BEGIN Provided records
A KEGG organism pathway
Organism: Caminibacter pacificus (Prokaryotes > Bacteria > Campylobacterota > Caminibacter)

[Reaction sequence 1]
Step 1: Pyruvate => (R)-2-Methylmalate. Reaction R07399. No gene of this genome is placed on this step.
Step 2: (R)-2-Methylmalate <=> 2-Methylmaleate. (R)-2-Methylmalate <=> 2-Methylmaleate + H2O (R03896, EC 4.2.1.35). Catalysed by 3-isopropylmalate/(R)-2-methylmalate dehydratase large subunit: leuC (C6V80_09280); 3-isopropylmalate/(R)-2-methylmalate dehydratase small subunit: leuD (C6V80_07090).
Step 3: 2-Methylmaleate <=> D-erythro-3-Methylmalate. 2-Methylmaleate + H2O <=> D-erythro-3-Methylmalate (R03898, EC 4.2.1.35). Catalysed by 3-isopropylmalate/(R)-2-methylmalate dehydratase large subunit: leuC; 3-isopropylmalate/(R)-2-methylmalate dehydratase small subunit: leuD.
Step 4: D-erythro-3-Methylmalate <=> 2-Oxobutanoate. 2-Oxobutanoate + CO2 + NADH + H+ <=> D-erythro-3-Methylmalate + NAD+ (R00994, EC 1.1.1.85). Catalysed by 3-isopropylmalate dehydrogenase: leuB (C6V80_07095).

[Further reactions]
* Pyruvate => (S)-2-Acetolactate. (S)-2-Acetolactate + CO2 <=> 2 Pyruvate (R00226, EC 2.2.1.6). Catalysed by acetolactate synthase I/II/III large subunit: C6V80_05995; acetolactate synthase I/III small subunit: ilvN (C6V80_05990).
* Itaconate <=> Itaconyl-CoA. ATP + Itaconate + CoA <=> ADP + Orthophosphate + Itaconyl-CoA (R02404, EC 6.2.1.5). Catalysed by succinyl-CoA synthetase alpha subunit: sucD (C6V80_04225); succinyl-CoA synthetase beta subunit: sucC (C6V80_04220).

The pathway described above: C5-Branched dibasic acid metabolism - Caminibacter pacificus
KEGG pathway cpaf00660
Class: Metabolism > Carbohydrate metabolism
END Provided records
BEGIN Provided records
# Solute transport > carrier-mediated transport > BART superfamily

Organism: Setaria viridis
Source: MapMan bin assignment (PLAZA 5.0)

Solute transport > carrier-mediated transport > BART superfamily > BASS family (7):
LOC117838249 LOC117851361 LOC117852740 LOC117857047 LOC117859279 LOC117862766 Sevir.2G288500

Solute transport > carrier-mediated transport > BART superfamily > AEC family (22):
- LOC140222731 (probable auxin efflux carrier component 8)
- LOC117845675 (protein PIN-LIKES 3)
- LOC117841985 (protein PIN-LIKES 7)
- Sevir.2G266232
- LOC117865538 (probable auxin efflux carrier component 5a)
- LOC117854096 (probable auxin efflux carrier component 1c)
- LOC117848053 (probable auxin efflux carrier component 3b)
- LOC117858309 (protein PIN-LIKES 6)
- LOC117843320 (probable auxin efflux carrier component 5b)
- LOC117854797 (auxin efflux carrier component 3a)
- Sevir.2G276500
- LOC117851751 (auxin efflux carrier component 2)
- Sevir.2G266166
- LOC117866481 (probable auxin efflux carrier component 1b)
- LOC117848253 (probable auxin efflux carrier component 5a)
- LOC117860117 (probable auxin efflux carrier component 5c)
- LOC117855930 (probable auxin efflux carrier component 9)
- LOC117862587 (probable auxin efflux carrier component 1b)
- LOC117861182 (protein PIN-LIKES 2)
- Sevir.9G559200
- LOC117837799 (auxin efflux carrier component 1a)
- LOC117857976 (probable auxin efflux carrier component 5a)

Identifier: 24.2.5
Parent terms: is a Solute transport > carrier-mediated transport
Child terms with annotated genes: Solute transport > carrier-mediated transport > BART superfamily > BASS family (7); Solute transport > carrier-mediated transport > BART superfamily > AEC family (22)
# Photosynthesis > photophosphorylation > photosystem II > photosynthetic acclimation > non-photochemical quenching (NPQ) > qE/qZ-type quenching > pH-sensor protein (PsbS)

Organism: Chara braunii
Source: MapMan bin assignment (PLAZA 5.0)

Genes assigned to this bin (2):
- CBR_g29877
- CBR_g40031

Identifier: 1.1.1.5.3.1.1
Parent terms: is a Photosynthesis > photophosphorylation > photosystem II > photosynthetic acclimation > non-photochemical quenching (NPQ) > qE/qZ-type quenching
END Provided records
BEGIN Provided records
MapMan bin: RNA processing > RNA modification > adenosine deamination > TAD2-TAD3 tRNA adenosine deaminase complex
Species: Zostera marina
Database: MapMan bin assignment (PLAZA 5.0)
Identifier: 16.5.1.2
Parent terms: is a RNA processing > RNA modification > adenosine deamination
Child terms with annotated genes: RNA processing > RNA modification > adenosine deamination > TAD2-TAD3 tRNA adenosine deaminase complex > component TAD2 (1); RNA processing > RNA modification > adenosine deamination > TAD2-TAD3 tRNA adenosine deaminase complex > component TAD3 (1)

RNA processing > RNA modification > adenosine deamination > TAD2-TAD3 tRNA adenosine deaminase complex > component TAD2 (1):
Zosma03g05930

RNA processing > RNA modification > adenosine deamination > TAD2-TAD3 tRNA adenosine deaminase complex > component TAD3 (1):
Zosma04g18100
END Provided records
* **What to produce**
Scan the entries above for the line containing "# Solute transport", and copy it and all lines after it exactly, down to and including the line containing "- LOC117843320 (probable".

* **Result of the task**
# Solute transport > carrier-mediated transport > BART superfamily

Organism: Setaria viridis
Source: MapMan bin assignment (PLAZA 5.0)

Solute transport > carrier-mediated transport > BART superfamily > BASS family (7):
LOC117838249 LOC117851361 LOC117852740 LOC117857047 LOC117859279 LOC117862766 Sevir.2G288500

Solute transport > carrier-mediated transport > BART superfamily > AEC family (22):
- LOC140222731 (probable auxin efflux carrier component 8)
- LOC117845675 (protein PIN-LIKES 3)
- LOC117841985 (protein PIN-LIKES 7)
- Sevir.2G266232
- LOC117865538 (probable auxin efflux carrier component 5a)
- LOC117854096 (probable auxin efflux carrier component 1c)
- LOC117848053 (probable auxin efflux carrier component 3b)
- LOC117858309 (protein PIN-LIKES 6)
- LOC117843320 (probable auxin efflux carrier component 5b)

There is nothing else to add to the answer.